只见一道碧色闪过,曹昂蜡黄的脸色顿时多了几分血色。

“说,到底怎么回事?”曹操也瞬间暴怒,猛地扭头看向身后跪倒一片的年轻女人,而跪在最前方的则是嫡妻谢氏。

此时的她脸色与曹昂有的一拼。

曹操这一怒吼,更是叫谢氏颤颤巍巍,只是她本世家女,吓过了头,反倒镇定了下来:“容儿媳回禀,夫君他自知对不住二叔,成日饮酒,前些日子突然倒下,妾身也是方寸大乱,立刻请人寻了医者,只是医者诊脉过后却说夫君饮酒过量,且无求生之意……”

下面的话不用说了。

无求生之意,也就是说曹昂一心求死。

曹操一脚踹翻了旁边的矮几。

就连阿婉也忍不住蹙眉:“他都这般了,你又为何不去寻我?”

“寻了。”

谢氏立即应声:“只是半道被人拦了,言说妾身乃是被圈之人家眷,很不该进王府。”

“谁拦的?”曹操手指攥紧,咬紧了后槽牙。

奈何他吸食寒食散多年,早已骨质疏松,就连牙齿都活络了,这一咬后槽牙,只听见咔哒一声,曹操吐出一口血来。

阿婉:“……”

这是气的吐血了?

还是他的亲弟弟曹彰帮的忙!

曹操确实生气。

而且气狠了, 他觉得自己受到了冒犯。

谢氏被拦,显然不是阿婉的手笔,若她真想要曹昂的命,又何必这般钝刀子割肉, 她麾下能干者众多, 想要曹昂死的无声无息, 再简单不过。

既然不是阿婉示意阻拦, 那能是谁?

曹昂嗜酒,失意后更是变本加厉,如今身体喝垮了也怨不得旁人,可曹昂到底是曹操的儿子, 是长子, 在阿婉未归家前, 更是他寄予厚望的孩子, 哪怕被罚圈禁,却不代表曹操已经彻底厌弃。

可如今呢?

寄予厚望的长子因为失意酗酒伤了身, 想求长姐救命却被拦,这种事还是发生在他眼皮子低下。

这如何不叫曹操震怒?

曹琅也没想过,自己不过听从母亲吩咐,想见一见曹昂,看见的却是这样一副场景。

她立时哭了, 扭头将脸埋入长姐怀中,哭着问道:“阿姐, 长兄成了这般模样, 我该如何与母亲说?”

阿婉眼圈也红了。

她一手抱着曹琅, 一手去摸曹昂的脸, 声音轻柔的唤道:“昂儿, 快醒醒,是阿姐。”

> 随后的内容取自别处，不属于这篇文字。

Organism: Homo sapiens
Source: Enrichr library LINCS L1000 Chem Pert
Set type: genes differentially expressed after treatment with a drug or compound
Resource: https://clue.io/

Up-regulated or higher (53):
- PSME2 (proteasome activator subunit 2)
- CCL22 (C-C motif chemokine ligand 22)
- HAO2 (hydroxyacid oxidase 2)
- EPHX2 (epoxide hydrolase 2)
- CDX4 (caudal type homeobox 4)
- ITGB5 (integrin subunit beta 5)
- CCL18 (C-C motif chemokine ligand 18)
- TFDP1 (transcription factor Dp-1)
- FGFR4 (fibroblast growth factor receptor 4)
- BTF3 (basic transcription factor 3)
- ALMS1 (ALMS1 centrosome and basal body associated protein)
- DYRK1B (dual specificity tyrosine phosphorylation regulated kinase 1B)
- LIPA (lipase A, lysosomal acid type)
- CD84 (CD84 molecule)
- NUP188 (nucleoporin 188)
- QKI (QKI, KH domain containing RNA binding)
- HROB (homologous recombination factor with OB-fold)
- CRYGC (crystallin gamma C)
- ELK4 (ETS transcription factor ELK4)
- ASMT (acetylserotonin O-methyltransferase)
- CILP (cartilage intermediate layer protein)
- WNT7A (Wnt family member 7A)
- RPN1 (ribophorin I)
- PDE4DIP (phosphodiesterase 4D interacting protein)
- DHX8 (DEAH-box helicase 8)
- HAMP (hepcidin antimicrobial peptide)
- DAXX (death domain associated protein)
- CUL9 (cullin 9)
- OXCT1 (3-oxoacid CoA-transferase 1)
- ITGA8 (integrin subunit alpha 8)
- ACOT13 (acyl-CoA thioesterase 13)
- BCKDHB (branched chain keto acid dehydrogenase E1 subunit beta)
- CD86 (CD86 molecule)
- BTD (biotinidase)
- HFE (homeostatic iron regulator)
- ELMO1 (engulfment and cell motility 1)
- PRUNE1 (prune exopolyphosphatase 1)
- ATXN1 (ataxin 1)
- BTN3A1 (butyrophilin subfamily 3 member A1)
- LMO4 (LIM domain only 4)
- CRYZ (crystallin zeta)
- GRK3 (G protein-coupled receptor kinase 3)
- NMRK1 (nicotinamide riboside kinase 1)
- CHD3 (chromodomain helicase DNA binding protein 3)
- ALDOC (aldolase, fructose-bisphosphate C)
- FGA (fibrinogen alpha chain)
- CRYGA (crystallin gamma A)
- ANKRD27 (ankyrin repeat domain 27)
- DSP (desmoplakin)
- CASP1 (caspase 1)
- APAF1 (apoptotic peptidase activating factor 1)
- WSB2 (WD repeat and SOCS box containing 2)
- ABR (ABR activator of RhoGEF and GTPase)

Down-regulated or lower (76):
- DCAF6 (DDB1 and CUL4 associated factor 6)
- BPHL (biphenyl hydrolase like)
- SRC (SRC proto-oncogene, non-receptor tyrosine kinase)
- NREP (neuronal regeneration related protein)
- ZNF821 (zinc finger protein 821)
- CACYBP (calcyclin binding protein)
- CCR9 (C-C motif chemokine receptor 9)
- CPOX (coproporphyrinogen oxidase)
- ANO10 (anoctamin 10)
- PRDM2 (PR/SET domain 2)
- ITGB1 (integrin subunit beta 1)
- SLC22A5 (solute carrier family 22 member 5)
- TCF12 (transcription factor 12)
- ITGB5 (integrin subunit beta 5)
- IGFBP1 (insulin like growth factor binding protein 1)
- ECEL1 (endothelin converting enzyme like 1)
- POLR3F (RNA polymerase III subunit F)
- PODXL (podocalyxin like)
- SLC38A6 (solute carrier family 38 member 6)
- SLC38A7 (solute carrier family 38 member 7)
- HEMK1 (HemK methyltransferase 1, mitochondrial release factors N(5)-glutamine)
- RUSF1 (RUS family member 1)
- CIAO1 (cytosolic iron-sulfur assembly component 1)
- RPL31 (ribosomal protein L31)
- CRY2 (cryptochrome circadian regulator 2)
- DUSP3 (dual specificity phosphatase 3)
- ATP2C1 (ATPase secretory pathway Ca2+ transporting 1)
- CD320 (CD320 molecule)
- CD55 (CD55 molecule (Cromer blood group))
- CD40 (CD40 molecule)
- PPIB (peptidylprolyl isomerase B)
- CRB1 (crumbs cell polarity complex component 1)
- HCG4 (HLA complex group 4)
- CBFA2T2 (CBFA2/RUNX1 partner transcriptional co-repressor 2)
- PDHX (pyruvate dehydrogenase complex component X)
- EHD1 (EH domain containing 1)
- SQLE (squalene epoxidase)
- MAP2K4 (mitogen-activated protein kinase kinase 4)
- LINC00472 (long independently transcribed non-coding RNA 472)
- BCAN (brevican)
- BMAL1 (basic helix-loop-helix ARNT like 1)
- LHCGR (luteinizing hormone/choriogonadotropin receptor)
- CDK7 (cyclin dependent kinase 7)
- DNAH9 (dynein axonemal heavy chain 9)
- PDIA6 (protein disulfide isomerase family A member 6)
- PLXNC1 (plexin C1)
- IGFBP2 (insulin like growth factor binding protein 2)
- FMO2 (flavin containing dimethylaniline monoxygenase 2)
- FOXM1 (forkhead box M1)
- CRTC3 (CREB regulated transcription coactivator 3)
- VCAN (versican)
- TNFRSF21 (TNF receptor superfamily member 21)
- ZNF148 (zinc finger protein 148)
- RPL39L (ribosomal protein L39 like)
- SLC29A1 (solute carrier family 29 member 1 (Augustine blood group))
- CLTC (clathrin heavy chain)
- SRGN (serglycin)
- CYP3A4 (cytochrome P450 family 3 subfamily A member 4)
- ZNF839 (zinc finger protein 839)
- CES3 (carboxylesterase 3)
- SMNDC1 (survival motor neuron domain containing 1)
- IFT81 (intraflagellar transport 81)
- FMR1 (fragile X messenger ribonucleoprotein 1)
- GIT2 (GIT ArfGAP 2)
- CDK10 (cyclin dependent kinase 10)
- LPGAT1 (lysophosphatidylglycerol acyltransferase 1)
- COPS8 (COP9 signalosome subunit 8)
- KCNJ5 (potassium inwardly rectifying channel subfamily J member 5)
- IFNA14 (interferon alpha 14)
- NPHS1 (NPHS1 adhesion molecule, nephrin)
- NPHP4 (nephrocystin 4)
- VIPAS39 (VPS33B interacting protein, apical-basolateral polarity regulator, spe-39 homolog)
- CPNE6 (copine 6)
- COPS2 (COP9 signalosome subunit 2)
- ETF1 (eukaryotic translation termination factor 1)
- ZNF10 (zinc finger protein 10)

Gene list: CPC006 WSUDLCL2 6H-BRD-K54256913-10.0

曹昂身子本就虚弱,这会儿稍稍有了点力气,就听见有人喊自己。

他费力的睁开眼睛。

入目的便是阿婉那张已经染上岁月却依旧秀丽的脸。

“阿姐……”

曹昂觉得自己仿佛在做梦。

梦境里,阿姐与他从未分道扬镳,还如从前那般,长姐疼爱他,教导他,而他也尊敬长姐。

“醒了就好,醒了就好。”

阿婉见他醒来,不由松了口气。

混元内功再强也救不了一心求死之人。

只要人有了意识,她就能将人救回来,给曹昂把了脉,又开了方子,赶紧差人去买药。

等一切忙完时,阿婉才发现,曹操早已不见了踪影。

“阿父是在长兄醒来时走的。”一直在旁边默不作声的曹琅适时为阿姐解疑答惑。

看来是回去调查去了。

也是。

曹操向来刚愎自用,极为自信,又如何能够容忍有人在自己眼皮子底下搞一些上不得台面的小动作。

若是曹操身体还如从前那般威猛,或许他还能赞一声‘肖父之风’,可他如今已然年迈,身体病痛加深,就好似那年迈老狮,时时刻刻都在警惕着旁的雄狮觊觎自己的狮群。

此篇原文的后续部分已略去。